Deepfakes have garnered attention due to their potential for misuse, including spreading false information, defaming individuals, creating convincing hoaxes, and deepfake scams. They raise concerns about the erosion of trust in media and the potential for their use in various forms of misinformation, disinformation, and cyberattacks. As a result, researchers and technology companies are also developing methods to detect and mitigate deepfake content to combat the potential harm it can cause.

Forced Verification

A concerning trend in the report is “forced verification,” where individuals are verified against their will on behalf of fraudsters. This method underscores the extent to which malicious actors are willing to exploit identity verification processes. Preventing such instances is crucial to maintaining the integrity of the industry.

Document Fraud

While there is a shift from document-based verification, document fraud remains a challenge within the crypto industry. Fraudsters are now turning to using printed documents and entirely forged ID documents to circumvent existing verification measures. Crypto companies must continuously adapt their strategies to address this evolving threat.

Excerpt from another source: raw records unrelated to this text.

Protein homeostasis > ubiquitin-proteasome system > 26S proteasome > 19S regulatory particle > non-ATPase components > regulatory component RPN5
Lotus japonicus, MapMan bin assignment (PLAZA 5.0)

Identifier: 19.2.5.2.2.4
Parent terms: is a Protein homeostasis > ubiquitin-proteasome system > 26S proteasome > 19S regulatory particle > non-ATPase components

Genes assigned to this bin (1):
- Lj4g0024278
HSD17B13
Organism: Homo sapiens
Evidence: text mining, prediction, high-throughput screens or automatic expansion of pathway diagrams; not curated as such by hand
Identifier: Q7Z5P4
Protein name: 17-beta-hydroxysteroid dehydrogenase 13

Text-mined or predicted regulation:
- Transcription factors without a cited paper, each regulates transcription of HSD17B13: CTCF, FOXA1, GATA3, HNF4A, MITF, STAT1, TFAP2C [PAZAR, DoRothEA confidence D]

Intercellular roles and location: intracellular, transmembrane
[Genes]
  IS481_04155: sulfate ABC transporter substrate-binding protein [K02048]
  IS481_04150: sulfate ABC transporter substrate-binding protein [K23163]
  cysT (IS481_04160): sulfate ABC transporter permease subunit CysT [K02046]
  cysW (IS481_04165): sulfate ABC transporter permease subunit CysW [K02047]
  IS481_04170: sulfate ABC transporter ATP-binding protein [K02045; EC 7.3.2.3]
  IS481_17500: substrate-binding domain-containing protein [K05772]
  IS481_12910: extracellular solute-binding protein [K05772]
  IS481_12920: ABC transporter permease [K05773]
  IS481_12915: phosphate ABC transporter ATP-binding protein [K06857; EC 7.3.2.6]
  IS481_01400: ABC transporter substrate-binding protein [K15576]
  IS481_11385: ABC transporter substrate-binding protein [K15576]
  ntrB (IS481_01405): nitrate ABC transporter permease [K15577]
  ntrB (IS481_11390): nitrate ABC transporter permease [K15577]
  IS481_01410: ABC transporter ATP-binding protein [K15578; EC 7.3.2.4]
  IS481_11395: ABC transporter ATP-binding protein [K15578; EC 7.3.2.4]
  IS481_04105: sulfonate ABC transporter substrate-binding protein [K15553]
  IS481_04110: sulfonate ABC transporter substrate-binding protein [K15553]
  IS481_17875: ABC transporter substrate-binding protein [K15553]
  IS481_14260: ABC transporter substrate-binding protein [K15553]
  ssuC (IS481_04125): aliphatic sulfonate ABC transporter permease SsuC [K15554]
  IS481_17865: ABC transporter permease [K15554]
  IS481_04130: ATP-binding cassette domain-containing protein [K15555; EC 7.6.2.14]
  IS481_14265: ABC transporter ATP-binding protein [K15555; EC 7.6.2.14]
  IS481_17870: ABC transporter ATP-binding protein [K15555; EC 7.6.2.14]
  modA (IS481_10155): molybdate ABC transporter substrate-binding protein [K02020]
  modB (IS481_05320): molybdate ABC transporter permease subunit [K02018]
  modC (IS481_05315): molybdenum ABC transporter ATP-binding protein [K02017; EC 7.3.2.5]
  IS481_10180: Fe(3+) ABC transporter substrate-binding protein [K02012]
  IS481_05245: iron ABC transporter permease [K02011]
  IS481_05240: ABC transporter ATP-binding protein [K02010; EC 7.2.2.7]
  IS481_00955: ABC transporter ATP-binding protein [K10112; EC 7.5.2.-]
  IS481_17765: sugar-binding protein [K10546]
  IS481_17755: sugar ABC transporter permease [K10547]
  IS481_17760: sugar ABC transporter ATP-binding protein [K10548; EC 7.5.2.-]
  IS481_03570: ABC transporter substrate-binding protein [K07323]
  mlaD (IS481_03560): outer membrane lipid asymmetry maintenance protein MlaD [K02067]
  IS481_01790: MCE family protein [K02067]
  IS481_01800: ABC transporter permease [K02066]
  mlaE (IS481_03555): lipid asymmetry maintenance ABC transporter permease subunit MlaE [K02066]
  IS481_03575: STAS domain-containing protein [K07122]
  IS481_01795: ATP-binding cassette domain-containing protein [K02065]
  IS481_03550: ABC transporter ATP-binding protein [K02065]
  IS481_05650: BMP family protein [K07335]
  IS481_13180: BMP family ABC transporter substrate-binding protein [K07335]
  IS481_13205: BMP family ABC transporter substrate-binding protein [K07335]
  IS481_05660: ABC transporter permease [K23535]
  IS481_13215: ABC transporter permease [K23535]
  IS481_05665: ABC transporter permease [K23536]
  IS481_13210: ABC transporter permease [K23536]
  IS481_05655: ABC transporter ATP-binding protein [K23537]
  IS481_13220: ABC transporter ATP-binding protein [K23537]
  IS481_00940: carbohydrate ABC transporter substrate-binding protein [K17315]
  IS481_00945: sugar ABC transporter permease [K17316]
  IS481_00950: carbohydrate ABC transporter permease [K17317]
  IS481_00265: sugar ABC transporter substrate-binding protein [K10439]
  IS481_00275: ABC transporter permease [K10440]
  IS481_00270: sugar ABC transporter ATP-binding protein [K10441; EC 7.5.2.7]
  IS481_17770: ABC transporter substrate-binding protein [K23508]
  yjfF (IS481_17740): sugar ABC transporter permease YjfF [K23509]
  IS481_17745: ABC transporter permease [K23509]
  IS481_17750: sugar ABC transporter ATP-binding protein [K10820; EC 7.5.2.9]
  xylF (IS481_06495): D-xylose ABC transporter substrate-binding protein [K10543]
  IS481_06500: ABC transporter permease [K10544]
  IS481_06505: sugar ABC transporter ATP-binding protein [K10545; EC 7.5.2.10]
  IS481_16670: carbohydrate ABC transporter substrate-binding protein [K17321]
  IS481_16685: sugar ABC transporter permease [K17322]
  IS481_16680: carbohydrate ABC transporter permease [K17323]
  IS481_16695: ABC transporter ATP-binding protein [K17324]
  IS481_16690: ABC transporter ATP-binding protein [K17325]
  ugpB (IS481_04945): sn-glycerol-3-phosphate ABC transporter substrate-binding protein UgpB [K05813]
  ugpA (IS481_04940): sn-glycerol-3-phosphate ABC transporter permease UgpA [K05814]
  ugpE (IS481_04935): sn-glycerol-3-phosphate ABC transporter permease UgpE [K05815]
  IS481_04930: sn-glycerol-3-phosphate import ATP-binding protein UgpC [K05816; EC 7.6.2.10]
  pstS (IS481_07945): phosphate ABC transporter substrate-binding protein PstS [K02040]
  pstC (IS481_07950): phosphate ABC transporter permease PstC [K02037]
  pstA (IS481_07955): phosphate ABC transporter permease PstA [K02038]
  pstB (IS481_07960): phosphate ABC transporter ATP-binding protein PstB [K02036; EC 7.3.2.1]
  IS481_03665: transporter substrate-binding domain-containing protein [K10001]
  IS481_03675: amino acid ABC transporter permease [K10002]
  IS481_03670: amino acid ABC transporter permease [K10003]
  IS481_03680: amino acid ABC transporter ATP-binding protein [K10004; EC 7.4.2.1]
  IS481_17110: transporter substrate-binding domain-containing protein [K02424]
  IS481_17105: amino acid ABC transporter permease [K10009]
  IS481_15190: substrate-binding domain-containing protein [K01999]
  IS481_15590: ABC transporter substrate-binding protein [K01999]
  IS481_16215: ABC transporter substrate-binding protein [K01999]
  IS481_02815: ABC transporter substrate-binding protein [K01999]
  IS481_03195: ABC transporter substrate-binding protein [K01999]
  IS481_07650: ABC transporter substrate-binding protein [K01999]
  IS481_08160: branched-chain amino acid ABC transporter substrate-binding protein [K01999]
  IS481_08845: ABC transporter substrate-binding protein [K01999]
  IS481_09260: branched-chain amino acid ABC transporter substrate-binding protein [K01999]
  IS481_10720: ABC transporter substrate-binding protein [K01999]
  IS481_11365: branched-chain amino acid ABC transporter substrate-binding protein [K01999]
  IS481_12265: branched-chain amino acid ABC transporter substrate-binding protein [K01999]
  IS481_15170: branched-chain amino acid ABC transporter permease [K01997]
  IS481_15580: branched-chain amino acid ABC transporter permease [K01997]
  IS481_16210: branched-chain amino acid ABC transporter permease [K01997]
  IS481_02790: branched-chain amino acid ABC transporter permease [K01997]
  IS481_03185: branched-chain amino acid ABC transporter permease [K01997]
  IS481_05590: branched-chain amino acid ABC transporter permease [K01997]
  IS481_07655: branched-chain amino acid ABC transporter permease [K01997]
  IS481_09255: branched-chain amino acid ABC transporter permease [K01997]
  IS481_10715: branched-chain amino acid ABC transporter permease [K01997]
  IS481_15165: branched-chain amino acid ABC transporter permease [K01998]
  IS481_15585: branched-chain amino acid ABC transporter permease [K01998]
  IS481_16205: branched-chain amino acid ABC transporter permease [K01998]
  IS481_02795: branched-chain amino acid ABC transporter permease [K01998]
  IS481_03190: branched-chain amino acid ABC transporter permease [K01998]
  IS481_05595: ABC transporter ATP-binding protein [K01998]
  IS481_07660: branched-chain amino acid ABC transporter ATP-binding protein/permease [K01995]
  IS481_09250: branched-chain amino acid ABC transporter permease [K01998]
  IS481_10710: branched-chain amino acid ABC transporter permease [K01998]
  IS481_15180: ABC transporter ATP-binding protein [K01995]
  IS481_15575: ABC transporter ATP-binding protein [K01995]
  IS481_16225: ABC transporter ATP-binding protein [K01995]
  IS481_02800: ABC transporter ATP-binding protein [K01995]
  IS481_03175: ABC transporter ATP-binding protein [K01995]
  IS481_05600: ABC transporter ATP-binding protein [K01995]
  IS481_09245: ABC transporter ATP-binding protein [K01995]
  IS481_10705: ABC transporter ATP-binding protein [K01995]
  IS481_15175: ABC transporter ATP-binding protein [K01996]
  IS481_15595: ABC transporter ATP-binding protein [K01996]
  IS481_16220: ABC transporter ATP-binding protein [K01996]
  IS481_02805: ABC transporter ATP-binding protein [K01996]
  IS481_03200: ABC transporter ATP-binding protein [K01996]
  IS481_05605: ABC transporter ATP-binding protein [K01996]
  IS481_07665: ABC transporter ATP-binding protein [K01996]
  IS481_09240: ABC transporter ATP-binding protein [K01996]
  IS481_10700: ABC transporter ATP-binding protein [K01996]
  urtA (IS481_04765): urea ABC transporter substrate-binding protein [K11959]
  urtB (IS481_04770): urea ABC transporter permease subunit UrtB [K11960]
  urtC (IS481_04775): urea ABC transporter permease subunit UrtC [K11961]
  urtD (IS481_04780): urea ABC transporter ATP-binding protein UrtD [K11962]
  urtE (IS481_04785): urea ABC transporter ATP-binding subunit UrtE [K11963]
  IS481_09420: ABC transporter substrate-binding protein [K13893]
  yejB (IS481_09415): microcin C ABC transporter permease YejB [K13894]
  IS481_09410: ABC transporter permease [K13895]
  IS481_09405: ABC transporter ATP-binding protein [K13896]
  cbiM (IS481_01230): cobalt transporter CbiM [K02007]
  IS481_01225: cobalt ECF transporter T component CbiQ [K02008]
  IS481_01220: ABC transporter ATP-binding protein [K02006]
  IS481_01240: DUF4198 domain-containing protein [K10094]
  IS481_01235: carboxypeptidase regulatory-like domain-containing protein [K16915]
  IS481_01345: capsular biosynthesis protein [K10107]
  IS481_01355: ABC transporter permease [K09688]
  IS481_01350: ABC transporter ATP-binding protein [K09689; EC 7.6.2.12]
  IS481_15750: ABC transporter permease [K09694]
  IS481_15755: ATP-binding cassette domain-containing protein [K09695]
  IS481_05900: lipoprotein-releasing ABC transporter permease subunit [K09808]
  IS481_05905: ATP-binding cassette domain-containing protein [K09810; EC 7.6.2.-]
  ccmD (IS481_10230): heme exporter protein CcmD [K02196]
  ccsA (IS481_10235): cytochrome c biogenesis protein CcsA [K02195]
  ccmB (IS481_10240): heme exporter protein CcmB [K02194]
  ccmA (IS481_10245): heme ABC exporter ATP-binding protein CcmA [K02193; EC 7.6.2.5]
  lptF (IS481_08140): LPS export ABC transporter permease LptF [K07091]
  lptG (IS481_08135): LPS export ABC transporter permease LptG [K11720]
  lptB (IS481_01015): LPS export ABC transporter ATP-binding protein [K06861; EC 7.5.2.5]
  msbA (IS481_05410): lipid A export permease/ATP-binding protein MsbA [K11085; EC 7.5.2.6]
  IS481_04310: ABC transporter ATP-binding protein/permease [K24821]
  macB (IS481_17155): MacB family efflux pump subunit [K05685; EC 7.6.2.-]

Regulatory Challenges Persist

Despite progress in the industry, the report underscores the challenges related to the lack of clear guidance and expectations regarding the Travel Rule. Operational readiness remains a concern for organizations in the crypto space as they navigate the evolving regulatory landscape.

The Need for Ongoing Improvement

The “State of Verification and Monitoring in the Crypto Industry 2023” report sheds light on the dynamic and evolving landscape of identity verification and fraud prevention. The crypto industry faces the dual challenge of increasingly sophisticated fraud methods, such as deepfake scams, and a complex regulatory environment. To thrive in this landscape, crypto companies must invest in advanced solutions. Concepts like Non-Doc Verification to expedite onboarding processes, enhance pass rates, and mitigate the threat of synthetic fraud.

As the industry matures, the need for ongoing improvement in user verification, anti-fraud measures, and compliance with regulatory changes becomes even more apparent. Only through adaptation and innovation can the crypto industry maintain its integrity. And continue to flourish in a secure and trusted environment.